Promuovere corretti stili di vita: è l'impegno che si sono presi oggi al Conservatorio di Torino un centinaio di sindaci, autorità, rappresentanti delle categorie, dell'associazionismo e delle organizzazioni sindacali, del mondo della scuola e dell'informazione agli "Stati Generali dello Sport" di Torino. Organizzato dal Consiglio regionale del Piemonte, attraverso gli Stati generali e la Consulta regionale dei Giovani, in collaborazione con la Fondazione Piemontese per la Ricerca sul Cancro onlus, l'Università degli studi di Torino e il Centro ricerche performance e benessere, l'appuntamento torinese "rappresenta un momento di riflessione comune per interrogarci su cosa possiamo fare per intervenire in maniera più efficace e persuasiva sulla cultura della prevenzione e della salute" ha spiegato il presidente del Consiglio regionale del Piemonte, Mauro Laus. "Si tratta di un impegno che, indipendentemente dall'appartenenza politica, investe in modo trasversale tutte le categorie della società civile. La scommessa, certamente ambiziosa, che mi piacerebbe vincere è che questa contaminazione di buona pratiche possa non solo attraversare tutto il Piemonte ma che, nell'arco dei prossimi anni, fosse proprio il Piemonte a contagiare le altre regioni d'Italia" ha aggiunto Laus.

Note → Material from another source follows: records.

TRIP12 (thyroid hormone receptor interactor 12)
Signalling relations curated in SPIKE. Organism: Homo sapiens.

- Upstream: ATM regulates (effect not stated) TRIP12 by phosphorylation [Matsuoka 2007, PMID 17525332]
- Interacts with: CELSR3 (Y2H) [PMID 17145710]; CLSTN1 (Y2H) [PMID 17145710]; SLAMF7 (Y2H) [PMID 12421765]; ATF7IP (Y2H) [PMID 15231748]; SMAD9 (Y2H) [PMID 15231748]; CARNS1 (Y2H) [PMID 12421765]; CFTR (Y2H) [PMID 17145710]
# MalR2 regulon

Organism: Paenibacillus sp. JDR-2
Source: RegPrecise 3
Regulator type: Transcription factor
Regulation mode: repressor
Size: 1 genes in 1 operons
Method: comparative genomics reconstruction; positions are relative to the first gene's start codon

Regulated operons:
Operon amyA
  Site: TTGTGCAATCGTTTGCCCAA at -50 (score 6.2)
  amyA (Pjdr2_5200): Maltodextrin glucosidase (EC 3.2.1.20)

Biological process: Maltose utilization; Maltodextrin utilization
Effector: Maltose
Regulator family: LacI
Regulog: MalR2 - Bacillales
diploterol biosynthesis (MetaCyc pathway; reactions matched in BKMS-react)

- squalene-hopene cyclase (EC 5.4.99.17): squalene = hop-22(29)-ene
   note: natural substrates
   ids: KEGG R07322; MetaCyc 5.4.99.17-RXN; SABIO-RK 6685; BRENDA BR40504,BS380305
- squalene-hopanol cyclase (EC 4.2.1.129); squalene-hopene cyclase (EC 5.4.99.17): squalene + H2O = hopan-22-ol
   note: natural substrates
   ids: KEGG R07323; MetaCyc RXN-4961; SABIO-RK 6686; BRENDA BR40505
Gene names in square brackets are Swiss-Prot proteins with that EC number.
- Synechococcus sp. (strain CC9605): coaE (Q3AGR0)
- Synechococcus sp. (strain CC9902): coaE (Q3AVV9)
- Synechococcus sp. (strain JA-2-3B'a(2-13)) (Cyanobacteria bacterium Yellowstone B-Prime): coaE (Q2JLX1)
- Synechococcus sp. (strain JA-3-3Ab) (Cyanobacteria bacterium Yellowstone A-Prime): coaE (Q2JWS5)
- Synechocystis sp. (strain ATCC 27184 / PCC 6803 / Kazusa): coaE (Q55515)
- Syntrophotalea carbinolica (strain DSM 2380 / NBRC 103641 / GraBd1) (Pelobacter carbinolicus): coaE (Q3A6J1)
- Syntrophus aciditrophicus (strain SB): coaE (Q2LUP6)
- Thermobifida fusca (strain YX): coaE (Q47QN9)
- Thermosynechococcus vestitus (strain NIES-2133 / IAM M-273 / BP-1): coaE (Q8DKG1)
- Thermotoga maritima (strain ATCC 43589 / DSM 3109 / JCM 10099 / NBRC 100826 / MSB8): coaE (Q9X1A7)
- Thermus thermophilus (strain ATCC 27634 / DSM 579 / HB8): coaE (Q56416)
- Thermus thermophilus (strain ATCC BAA-163 / DSM 7039 / HB27): coaE (Q72K90)
- Thiobacillus denitrificans (strain ATCC 25259 / T1): coaE (Q3SGD0)
- Treponema denticola (strain ATCC 35405 / DSM 14222 / CIP 103919 / JCM 8153 / KCTC 15104): coaE (Q73M71)
- Treponema pallidum (strain DSM 117211 / Nichols): coaE (O83319)
- Trichormus variabilis (strain ATCC 29413 / PCC 7937) (Anabaena variabilis): coaE (Q3MGH8)
- Vibrio cholerae serotype O1 (strain ATCC 39315 / El Tor Inaba N16961): coaE (Q9KPE3)
- Vibrio parahaemolyticus serotype O3:K6 (strain RIMD 2210633): coaE (Q87LT4)
- Vibrio vulnificus (strain CMCP6): coaE (Q56741)
- Vibrio vulnificus (strain YJ016): coaE (Q7MHT5)
- Wigglesworthia glossinidia brevipalpis: coaE (Q8D308)
- Wolbachia pipientis wMel: coaE (Q73IH9)
- Wolbachia sp. subsp. Brugia malayi (strain TRS): coaE (Q5GT26)
- Wolinella succinogenes (strain ATCC 29543 / DSM 1740 / CCUG 13145 / JCM 31913 / LMG 7466 / NCTC 11488 / FDC 602W) (Vibrio succinogenes): coaE (Q7M7Q5)
- Xanthomonas campestris pv. campestris (strain 8004): coaE (Q4UXU8)
- Xanthomonas campestris pv. campestris (strain ATCC 33913 / DSM 3586 / NCPPB 528 / LMG 568 / P 25): coaE (Q56764)
- Xanthomonas citri pv. citri (strain 306): coaE (Q8PHK7)
- Xanthomonas euvesicatoria pv. vesicatoria (strain 85-10) (Xanthomonas campestris pv. vesicatoria): coaE (Q3BQ76)
- Xanthomonas oryzae pv. oryzae (strain KACC10331 / KXO85): coaE (Q5H2I4)
- Xanthomonas oryzae pv. oryzae (strain MAFF 311018): coaE (Q2P5F7)
- Xylella fastidiosa (strain 9a5c): coaE (Q9PAI2)
- Xylella fastidiosa (strain Temecula1 / ATCC 700964): coaE (Q87AA7)
- Yersinia pestis: coaE (Q8ZBI0)
- Yersinia pseudotuberculosis serotype I (strain IP32953): coaE (Q66EJ1)
- Zymomonas mobilis subsp. mobilis (strain ATCC 31821 / ZM4 / CP4): coaE (Q5NRJ0)
Curated chemical-gene interactions, Comparative Toxicogenomics Database (part 11 of 50)
Organism: Mus musculus

- coagulin-L inhibits the reaction [the compound results in increased expression of IFNG protein] (PMID 27568862)
- cobaltiprotoporphyrin inhibits the reaction [[the compound co-treated with Galactosamine] results in increased expression of IFNG mRNA] (PMID 15486963)
- cobaltiprotoporphyrin inhibits the reaction [[the compound co-treated with Galactosamine] results in increased expression of IFNG protein] (PMID 15486963)
- cupric chloride inhibits the reaction [[IFNG protein co-treated with the compound] promotes the reaction [NOS2 protein results in increased chemical synthesis of Nitric Oxide]] (PMID 8975779)
- Curcumin inhibits the reaction [[the compound co-treated with IFNG protein] results in increased expression of IL1B mRNA] (PMID 34470535)
- Curcumin inhibits the reaction [[the compound co-treated with IFNG protein] results in increased expression of IL1B protein] (PMID 34470535)
- Curcumin inhibits the reaction [[the compound co-treated with IFNG protein] results in increased expression of TNF mRNA] (PMID 34470535)
- Curcumin inhibits the reaction [[the compound co-treated with IFNG protein] results in increased expression of TNF protein] (PMID 34470535)
- cyanoginosin LR inhibits the reaction [the compound results in increased expression of IFNG mRNA] (PMID 15712326)
- Cyclosporine inhibits the reaction [[the compound co-treated with IFNG protein] results in increased expression of TRP53 protein] (PMID 10205001)
- DCB-SLE1 inhibits the reaction [the compound results in increased secretion of IFNG protein] (PMID 21677146)
- Decitabine inhibits the reaction [[bisphenol A affects the susceptibility to [the compound co-treated with IFNG protein]] which results in decreased expression of IL1B mRNA] (PMID 29718165)
- Decitabine inhibits the reaction [[bisphenol A affects the susceptibility to [the compound co-treated with IFNG protein]] which results in decreased expression of MARCO mRNA] (PMID 29718165)
- Decitabine inhibits the reaction [[bisphenol A affects the susceptibility to [the compound co-treated with IFNG protein]] which results in decreased expression of MMP9 mRNA] (PMID 29718165)
- Decitabine inhibits the reaction [[bisphenol A affects the susceptibility to [the compound co-treated with IFNG protein]] which results in decreased expression of NOS2 mRNA] (PMID 29718165)
- Decitabine inhibits the reaction [[bisphenol A affects the susceptibility to [the compound co-treated with IFNG protein]] which results in increased expression of IL6 mRNA] (PMID 29718165)
- Decitabine inhibits the reaction [[bisphenol A affects the susceptibility to [the compound co-treated with IFNG protein]] which results in increased expression of TNF mRNA] (PMID 29718165)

"I progetti che le amministrazioni comunali, le associazioni di categoria e gli enti rappresentativi della società civile vorranno ideare nell'arco dei prossimi sei mesi, saranno raccolti in un Libro Bianco delle buone pratiche e diffusi non solo su tutto il territorio regionale, ma anche portati ad esempio a livello nazionale" ha annunciato Laus. Tra i partecipanti alla giornata: Giorgio Bertola e Gabriele Molinari, membri dell'Ufficio di presidenza dell'Assemblea regionale in rappresentanza della Consulta Giovani; Gianmaria Ajani, rettore dell'Università degli studi di Torino; Giampiero Gabotto, consigliere delegato della Fondazione Piemontese per la Ricerca sul Cancro. "La Consulta regionale dei Giovani è un organo nato per favorire la comunicazione tra giovani e istituzioni - ha spiegato Bertola - e, anche in quest'ambito, i destinatari ideali delle campagne sociali che riguardano i corretti stili di vita sono proprio i giovani che assimilano più facilmente i concetti di sana alimentazione e attività fisica costante e possono essere educativi per le persone più mature. Nel mio piccolo cerco di dare il buon esempio adottando uno stile di vita per stare meglio che comprende attenzione per l'alimentazione e la corsa due volte alla settimana". "Il nostro è un messaggio che va al di là del mondo giovanile - ha precisato Molinari - concernendo la sensibilizzazione ad un corretto stile di vita che è utile alla attività che ognuno di noi deve svolgere ogni giorno migliorando, in definitiva, il benessere globale della comunità. Inoltre, per le giovani generazioni a venire, è anche importante in una ottica di risparmio per il sistema sanitario, grande sfida finanziaria del futuro".